Disease: Mitral Valve Prolapse Syndrome
Species: Homo sapiens
Database: DisGeNET, all sources
UMLS: C0026267
Class: Disease or Syndrome

Score 0.3 or more (4):
LTBP3, LMCD1, DCHS1, SLC6A2

Score 0.1 to 0.3 (75):
- FBN1 (fibrillin 1)
- COL3A1 (collagen type III alpha 1 chain)
- MMP2 (matrix metallopeptidase 2)
- FLNA (filamin A)
- TGFBR1 (transforming growth factor beta receptor 1)
- B3GAT3 (beta-1,3-glucuronyltransferase 3)
- GLIS1 (GLIS family zinc finger 1)
- AEBP1 (AE binding protein 1)
- ANK1 (ankyrin 1)
- ABCC6 (ATP binding cassette subfamily C member 6)
- ATP6V1E1 (ATPase H+ transporting V1 subunit E1)
- BRAF (B-Raf proto-oncogene, serine/threonine kinase)
- CBS (cystathionine beta-synthase)
- CLIC2 (CLIC family member 2)
- COL1A1 (collagen type I alpha 1 chain)
- COL1A2 (collagen type I alpha 2 chain)
- COL2A1 (collagen type II alpha 1 chain)
- COL5A1 (collagen type V alpha 1 chain)
- COL5A2 (collagen type V alpha 2 chain)
- COX7B (cytochrome c oxidase subunit 7B)
- ELN (elastin)
- FBN2 (fibrillin 2)
- FMR1 (fragile X messenger ribonucleoprotein 1)
- GTF2I (general transcription factor IIi)
- HCCS (holocytochrome c synthase)
- HRAS (HRas proto-oncogene, GTPase)
- KRAS (KRas proto-oncogene, GTPase)
- LIMK1 (LIM domain kinase 1)
- LMNA (lamin A/C)
- SMAD3 (SMAD family member 3)
- MMP14 (matrix metallopeptidase 14)
- MYH7 (myosin heavy chain 7)
- ENPP1 (ectonucleotide pyrophosphatase/phosphodiesterase 1)
- PLD1 (phospholipase D1)
- PLOD1 (procollagen-lysine,2-oxoglutarate 5-dioxygenase 1)
- POLG (DNA polymerase gamma, catalytic subunit)
- PTPN11 (protein tyrosine phosphatase non-receptor type 11)
- RAF1 (Raf-1 proto-oncogene, serine/threonine kinase)
- RFC2 (replication factor C subunit 2)
- RPL5 (ribosomal protein L5)
- RPS6KA3 (ribosomal protein S6 kinase A3)
- RYR1 (ryanodine receptor 1)
- SKI (SKI proto-oncogene)
- MAP3K7 (mitogen-activated protein kinase kinase kinase 7)
- TGFB2 (transforming growth factor beta 2)
- TNXB (tenascin XB)
- TPM2 (tropomyosin 2)
- TPM3 (tropomyosin 3)
- TRPS1 (transcriptional repressor GATA binding 1)
- TTN (titin)
- VWF (von Willebrand factor)
- CLIP2 (CAP-Gly domain containing linker protein 2)
- PCGF2 (polycomb group ring finger 2)
- BAZ1B (bromodomain adjacent to zinc finger domain 1B)
- FIBP (FGF1 intracellular binding protein)
- CHST3 (carbohydrate sulfotransferase 3)
- GTF2IRD1 (GTF2I repeat domain containing 1)
- MED12 (mediator complex subunit 12)
- PRDM5 (PR/SET domain 5)
- TAB2 (TGF-beta activated kinase 1 (MAP3K7) binding protein 2)
- SMG6 (SMG6 nonsense mediated mRNA decay factor)
- SACS (sacsin molecular chaperone)
- TBL2 (transducin beta like 2)
- DSE (dermatan sulfate epimerase)
- NDUFB11 (NADH:ubiquinone oxidoreductase subunit B11)
- BCOR (BCL6 corepressor)
- PACS1 (phosphofurin acidic cluster sorting protein 1)
- SELENON (selenoprotein N)
- XYLT1 (xylosyltransferase 1)
- XYLT2 (xylosyltransferase 2)
- ZNF469 (zinc finger protein 469)
- MYPN (myopalladin)
- VPS13B (vacuolar protein sorting 13 homolog B)
- SH3PXD2B (SH3 and PX domains 2B)
- LMCD1-AS1 (LMCD1 antisense RNA 1)

Score below 0.1, mostly text-mined (32):
AGTR1, AGT, REN, BMP4, ACE, MVP, ABO, ADORA2A, BDNF, DLG3, F2, FLNC, HSPD1, IFNG, IL6, MMP3, TNFRSF11B, PLAU, PLG, PRKAA1, PRKAA2, PRKAB1, SCD, SHH, TGFB1,
TGFBR2, TSHR, SIRT1, HSPA14, ACE2, MIR150, MIR331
—————
● **About this task**:
A word-for-word transcription of all the data is needed.

● **Output of the task**:
Disease: Mitral Valve Prolapse Syndrome
Species: Homo sapiens
Database: DisGeNET, all sources
UMLS: C0026267
Class: Disease or Syndrome

Score 0.3 or more (4):
LTBP3, LMCD1, DCHS1, SLC6A2

Score 0.1 to 0.3 (75):
- FBN1 (fibrillin 1)
- COL3A1 (collagen type III alpha 1 chain)
- MMP2 (matrix metallopeptidase 2)
- FLNA (filamin A)
- TGFBR1 (transforming growth factor beta receptor 1)
- B3GAT3 (beta-1,3-glucuronyltransferase 3)
- GLIS1 (GLIS family zinc finger 1)
- AEBP1 (AE binding protein 1)
- ANK1 (ankyrin 1)
- ABCC6 (ATP binding cassette subfamily C member 6)
- ATP6V1E1 (ATPase H+ transporting V1 subunit E1)
- BRAF (B-Raf proto-oncogene, serine/threonine kinase)
- CBS (cystathionine beta-synthase)
- CLIC2 (CLIC family member 2)
- COL1A1 (collagen type I alpha 1 chain)
- COL1A2 (collagen type I alpha 2 chain)
- COL2A1 (collagen type II alpha 1 chain)
- COL5A1 (collagen type V alpha 1 chain)
- COL5A2 (collagen type V alpha 2 chain)
- COX7B (cytochrome c oxidase subunit 7B)
- ELN (elastin)
- FBN2 (fibrillin 2)
- FMR1 (fragile X messenger ribonucleoprotein 1)
- GTF2I (general transcription factor IIi)
- HCCS (holocytochrome c synthase)
- HRAS (HRas proto-oncogene, GTPase)
- KRAS (KRas proto-oncogene, GTPase)
- LIMK1 (LIM domain kinase 1)
- LMNA (lamin A/C)
- SMAD3 (SMAD family member 3)
- MMP14 (matrix metallopeptidase 14)
- MYH7 (myosin heavy chain 7)
- ENPP1 (ectonucleotide pyrophosphatase/phosphodiesterase 1)
- PLD1 (phospholipase D1)
- PLOD1 (procollagen-lysine,2-oxoglutarate 5-dioxygenase 1)
- POLG (DNA polymerase gamma, catalytic subunit)
- PTPN11 (protein tyrosine phosphatase non-receptor type 11)
- RAF1 (Raf-1 proto-oncogene, serine/threonine kinase)
- RFC2 (replication factor C subunit 2)
- RPL5 (ribosomal protein L5)
- RPS6KA3 (ribosomal protein S6 kinase A3)
- RYR1 (ryanodine receptor 1)
- SKI (SKI proto-oncogene)
- MAP3K7 (mitogen-activated protein kinase kinase kinase 7)
- TGFB2 (transforming growth factor beta 2)
- TNXB (tenascin XB)
- TPM2 (tropomyosin 2)
- TPM3 (tropomyosin 3)
- TRPS1 (transcriptional repressor GATA binding 1)
- TTN (titin)
- VWF (von Willebrand factor)
- CLIP2 (CAP-Gly domain containing linker protein 2)
- PCGF2 (polycomb group ring finger 2)
- BAZ1B (bromodomain adjacent to zinc finger domain 1B)
- FIBP (FGF1 intracellular binding protein)
- CHST3 (carbohydrate sulfotransferase 3)
- GTF2IRD1 (GTF2I repeat domain containing 1)
- MED12 (mediator complex subunit 12)
- PRDM5 (PR/SET domain 5)
- TAB2 (TGF-beta activated kinase 1 (MAP3K7) binding protein 2)
- SMG6 (SMG6 nonsense mediated mRNA decay factor)
- SACS (sacsin molecular chaperone)
- TBL2 (transducin beta like 2)
- DSE (dermatan sulfate epimerase)
- NDUFB11 (NADH:ubiquinone oxidoreductase subunit B11)
- BCOR (BCL6 corepressor)
- PACS1 (phosphofurin acidic cluster sorting protein 1)
- SELENON (selenoprotein N)
- XYLT1 (xylosyltransferase 1)
- XYLT2 (xylosyltransferase 2)
- ZNF469 (zinc finger protein 469)
- MYPN (myopalladin)
- VPS13B (vacuolar protein sorting 13 homolog B)
- SH3PXD2B (SH3 and PX domains 2B)
- LMCD1-AS1 (LMCD1 antisense RNA 1)

Score below 0.1, mostly text-mined (32):
AGTR1, AGT, REN, BMP4, ACE, MVP, ABO, ADORA2A, BDNF, DLG3, F2, FLNC, HSPD1, IFNG, IL6, MMP3, TNFRSF11B, PLAU, PLG, PRKAA1, PRKAA2, PRKAB1, SCD, SHH, TGFB1,
TGFBR2, TSHR, SIRT1, HSPA14, ACE2, MIR150, MIR331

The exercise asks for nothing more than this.